On aurait pu rêver d'avoir une mesure de même type sur l'emploi. On peut en effet imaginer que l'investissement va créer des embauches supplémentaires, mais il existe toujours un risque sur le futur qui peut amener les chefs d'entreprises à être trop prudents dans leurs recrutements. En imaginant un « contrat de projet », qui permet de mettre fin à une collaboration si un projet d'investissement n'aboutit finalement pas, nous aurions vraiment favorisé la prise de risque. Il est dommage que cette mesure n'ait pas été prise simultanément.


Attendiez-vous un coup de pouce fiscal, et êtes-vous déçu de ne pas l'avoir obtenu ?

Nous avons besoin en France d'une vraie réforme fiscale. Il faut arriver à une fiscalité du profit, et non pas de la production, dans l'esprit de ce qui existe dans les pays nordiques. Mais c'est un sujet de long terme, et il n'y a plus, compte tenu des échéances électorales, l'opportunité d'aller très en avant dans ce sujet. Là, il nous faut juste de la confiance et faire en sorte qu'il n'y ait pas sur les projets de loi de finances 2016 et 2017 des mesures repoussoir, prises dans l'urgence, sans le temps de la réflexion. Il est fondamental aujourd'hui de redonner confiance avec de la stabilité.


Reste que l'industrie est aujourd'hui un point focal du soutien gouvernemental. Il n'y a plus de débat sur le rôle du secteur dans le pays ?

La dernière fois qu'il y a eu tel consensus sur l'industrie française, cela remonte aux années Pompidou ! Aujourd'hui, il y a prise de conscience : la France a fait fausse route, notamment durant les dix dernières années. Penser que nous ne serions plus jamais compétitifs face à l'Asie, qu'il fallait à tout prix se spécialiser dans l'esprit, l'ingénierie, tout en oubliant que dans toute économie, il y a avait une base industrielle à préserver, ce n'est pas la recette miracle ! Nous avons en plus raté la révolution robotique, avec un équipement qui est le tiers de ce qu'il est en Allemagne. En dix ans, nous avons dégradé notre industrie, il est temps de réagir, jamais nous n'aurons des circonstances aussi favorables qu'en ce moment !


Sur quoi se base cet optimisme ?

L'opportunité est exceptionnelle. Nous sommes dans un monde économique dans lequel les « Brics » ralentissent : la Chine ralentit, le Brésil et la Russie sont quasiment à l'arrêt. Ces pays qui tiraient la croissance mondiale sont arrêtés et sont remplacés par la zone US et, depuis peu, par la zone européenne qui bénéficient d'un coup de fouet important grâce à la baisse de l'euro et du pétrole. C'est une situation qui permet d'exporter, de concurrencer l'agressivité des Chinois, nous positionne bien sur les zones dollars. Je suis optimiste : une fois les stocks abaissés, la production va repartir. Il faut transformer l'essai !

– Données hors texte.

* Tetrahydrobiopterin <=> 7,8-Dihydrobiopterin. Tetrahydrobiopterin + NADP+ <=> 7,8-Dihydrobiopterin + NADPH + H+ (R11765, EC 1.5.1.3). Catalysed by dihydrofolate reductase: SB89_04470.
* Naringenin <=> Naringenin 7-O-beta-D-glucoside. Naringenin 7-O-beta-D-glucoside + H2O <=> Naringenin + beta-D-Glucose (R13081, EC 3.2.1.21). Catalysed by beta-glucosidase: SB89_01725.
* (S)-4-Hydroxymandelonitrile <=> Dhurrin. Dhurrin + H2O <=> (S)-4-Hydroxymandelonitrile + beta-D-Glucose (R10035, EC 3.2.1.21). Catalysed by beta-glucosidase: SB89_01725.
* Reduced FMN <=> FMN. Reduced FMN + NADP+ <=> FMN + NADPH + H+ (R05706, EC 1.5.1.38). Catalysed by FMN reductase: SB89_08420.
* Trimethylamine <=> Trimethylamine N-oxide. Trimethylamine + NADPH + H+ + Oxygen <=> Trimethylamine N-oxide + NADP+ + H2O (R05623, EC 1.14.13.148). Catalysed by trimethylamine monooxygenase: SB89_05950.
* 5-Oxoproline <=> L-Glutamate. ATP + 5-Oxoproline + 2 H2O <=> ADP + Orthophosphate + L-Glutamate (R00251, EC 3.5.2.9). Catalysed by 5-oxoprolinase (ATP-hydrolysing) subunit A: SB89_05255.
* Propanoate <=> Propanoyl phosphate. ATP + Propanoate <=> ADP + Propanoyl phosphate (R01353, EC 2.7.2.1). Catalysed by acetate kinase: SB89_12975.
* D-Tagatose 6-phosphate <=> D-Tagatose 1,6-bisphosphate. D-Tagatose 6-phosphate + ATP <=> D-Tagatose 1,6-bisphosphate + ADP (R03236, EC 2.7.1.11). Catalysed by ATP-dependent phosphofructokinase / diphosphate-dependent phosphofructokinase: SB89_06495.
* myo-Inositol 4-phosphate <=> myo-Inositol. myo-Inositol 4-phosphate + H2O <=> myo-Inositol + Orthophosphate (R01186, EC 3.1.3.25). Catalysed by myo-inositol-1(or 4)-monophosphatase: SB89_08675, SB89_09580.
* 4-Aminobutyraldehyde <=> 4-Aminobutanoate. 4-Aminobutyraldehyde + NADP+ + H2O <=> 4-Aminobutanoate + NADPH + H+ (R01986, EC 1.2.1.3). Catalysed by aldehyde dehydrogenase (NAD+): SB89_02965, SB89_12560.
* 4-Aminobutyraldehyde <=> 4-Aminobutanoate. 4-Aminobutyraldehyde + NAD+ + H2O <=> 4-Aminobutanoate + NADH + H+ (R02549, EC 1.2.1.3). Catalysed by aldehyde dehydrogenase (NAD+): SB89_02965, SB89_12560.
* 3,4-Dihydroxymandelaldehyde <=> 3,4-Dihydroxyphenylethyleneglycol. 3,4-Dihydroxyphenylethyleneglycol + NAD+ <=> 3,4-Dihydroxymandelaldehyde + NADH + H+ (R04880, EC 1.1.1.1). Catalysed by alcohol dehydrogenase, propanol-preferring: SB89_13215.
* Creatinine <=> Creatine. Creatinine + H2O <=> Creatine (R01884, EC 3.5.2.10). Catalysed by creatinine amidohydrolase: SB89_01845.
* Creatinine <=> N-Methylhydantoin. Creatinine + H2O <=> N-Methylhydantoin + Ammonia (R02922, EC 3.5.4.21). Catalysed by cytosine/creatinine deaminase: SB89_00435.
* L-Glutamate 5-semialdehyde <=> L-Glutamate. L-Glutamate 5-semialdehyde + NAD+ + H2O <=> L-Glutamate + NADH + H+ (R00245, EC 1.2.1.88). Catalysed by RHH-type transcriptional regulator, proline utilization regulon repressor / proline dehydrogenase / delta 1-pyrroline-5-carboxylate dehydrogenase: SB89_00555.
* 3'-Phosphoadenylyl sulfate <=> Adenylyl sulfate. 3'-Phosphoadenylyl sulfate + H2O <=> Adenylyl sulfate + Orthophosphate (R00508, EC 3.1.3.7). Catalysed by 3'(2'), 5'-bisphosphate nucleotidase: SB89_04480; bifunctional oligoribonuclease and PAP phosphatase NrnA: SB89_09040.
* UDP-L-arabinose <=> UDP-L-arabinofuranose (R09009, EC 5.4.99.9). Catalysed by UDP-galactopyranose mutase: SB89_13610.
* Raffinose <=> Melibiose. Raffinose + H2O <=> Melibiose + D-Fructose (R02410, EC 3.2.1.26). Catalysed by beta-fructofuranosidase: SB89_05810, SB89_12455.
* Stachyose <=> D-Gal alpha 1->6D-Gal alpha 1->6D-Glucose. Stachyose + H2O <=> D-Gal alpha 1->6D-Gal alpha 1->6D-Glucose + D-Fructose (R03635, EC 3.2.1.26). Catalysed by beta-fructofuranosidase: SB89_05810, SB89_12455.
* sn-Glycerol 3-phosphate <=> Glycerol. sn-Glycerol 3-phosphate + H2O <=> Glycerol + Orthophosphate (R00841, EC 3.1.3.21). Catalysed by glycerol-1-phosphatase: SB89_07280.
* sn-Glycerol 3-phosphate <=> Glycerone phosphate. sn-Glycerol 3-phosphate + NAD+ <=> Glycerone phosphate + NADH + H+ (R00842, EC 1.1.1.94). Catalysed by glycerol-3-phosphate dehydrogenase (NAD(P)+): SB89_06820.
* sn-Glycerol 3-phosphate <=> Glycerone phosphate. sn-Glycerol 3-phosphate + NADP+ <=> Glycerone phosphate + NADPH + H+ (R00844, EC 1.1.1.94). Catalysed by glycerol-3-phosphate dehydrogenase (NAD(P)+): SB89_06820.
* sn-Glycerol 3-phosphate <=> Glycerol. ATP + Glycerol <=> ADP + sn-Glycerol 3-phosphate (R00847, EC 2.7.1.30). Catalysed by glycerol kinase: glpK (SB89_13620).
* sn-Glycerol 3-phosphate <=> Glycerone phosphate. sn-Glycerol 3-phosphate + FAD <=> Glycerone phosphate + FADH2 (R00848, EC 1.1.5.3). Catalysed by glycerol-3-phosphate dehydrogenase: SB89_08430.
* N-Acetyl-D-glucosamine 6-phosphate <=> D-Glucosamine 6-phosphate. N-Acetyl-D-glucosamine 6-phosphate + H2O <=> D-Glucosamine 6-phosphate + Acetate (R02059, EC 3.5.1.25). Catalysed by N-acetylglucosamine-6-phosphate deacetylase: SB89_12465.
* N-Acetyl-D-glucosamine 6-phosphate <=> N-Acetyl-D-mannosamine 6-phosphate (R02087, EC 5.1.3.9). Catalysed by N-acylglucosamine-6-phosphate 2-epimerase: SB89_12495.
* CDP-diacylglycerol <=> Phosphatidylglycerophosphate. CDP-diacylglycerol + sn-Glycerol 3-phosphate <=> CMP + Phosphatidylglycerophosphate (R01801, EC 2.7.8.5). Catalysed by CDP-diacylglycerol---glycerol-3-phosphate 3-phosphatidyltransferase: SB89_08950.
* Cardiolipin <=> Phosphatidylglycerol. 2 Phosphatidylglycerol <=> Cardiolipin + Glycerol (R07390, EC 2.7.8.-). Catalysed by cardiolipin synthase A/B: SB89_12925.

Justement, pour aller à la relance en zone dollar, votre fédération va lancer Stratexio, un dispositif de soutien des PME industrielles à l'export. C'est encore une nouvelle couche dans les aides disponibles ?

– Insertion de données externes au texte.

# D-Amino acid metabolism - Bacteroides fragilis 638R
KEGG pathway bfg00470
Organism: Bacteroides fragilis 638R (Prokaryotes > Bacteria > Bacteroidota > Bacteroides)
Class: Metabolism > Metabolism of other amino acids

Reactions
- L-Alanine <=> D-Alanine (R00401, EC 5.1.1.1). Catalysed by Alr-MurF fusion protein: BF638R_0872.
- D-Alanine => D-Alanyl-D-alanine. ATP + 2 D-Alanine <=> ADP + Orthophosphate + D-Alanyl-D-alanine (R01150, EC 6.3.2.4). Catalysed by D-alanine-D-alanine ligase: ddlA (BF638R_0500).
- D-Glutamine => D-Glutamate. D-Glutamine + H2O <=> D-Glutamate + Ammonia (R01579, EC 3.5.1.2). Catalysed by glutaminase: glsA (BF638R_0460).
- D-Glutamate => UDP-N-acetylmuramoyl-L-alanyl-D-glutamate. ATP + UDP-N-acetylmuramoyl-L-alanine + D-Glutamate <=> ADP + Orthophosphate + UDP-N-acetylmuramoyl-L-alanyl-D-glutamate (R02783, EC 6.3.2.9). Catalysed by UDP-N-acetylmuramoylalanine--D-glutamate ligase: murD (BF638R_0308).
- N-Acetyl-D-glutamate <=> N-Acetyl-L-glutamate (R13097, EC 5.1.1.25). Catalysed by L-Ala-D/L-Glu epimerase / N-acetyl-D-glutamate racemase: BF638R_2772.
- L-Glutamate <=> D-Glutamate (R00260, EC 5.1.1.3). Catalysed by glutamate racemase: murI (BF638R_0510).
- LL-2,6-Diaminoheptanedioate <=> meso-2,6-Diaminoheptanedioate (R02735, EC 5.1.1.7). Catalysed by diaminopimelate epimerase: dapF (BF638R_2670).
- meso-2,6-Diaminoheptanedioate => L-Lysine. meso-2,6-Diaminoheptanedioate <=> L-Lysine + CO2 (R00451, EC 4.1.1.20). Catalysed by diaminopimelate decarboxylase: BF638R_2893.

C'est un dispositif de patrons pour les patrons, de pairs qui parlent à leurs pairs. On vient de créer trois clubs Stratexio en régions, et on veut couvrir la France à la fin 2015. L'idée'est, en liaison, avec conseils régionaux, d'aider les TPE et PME dans leurs efforts de conquête à l'étranger, en définissant le plan marketing, l'offre, le ciblage des contacts commerciaux. On est dans l'opérationnel, ce n'est pas un « truc » d'intellectuels. Cela fait la différence.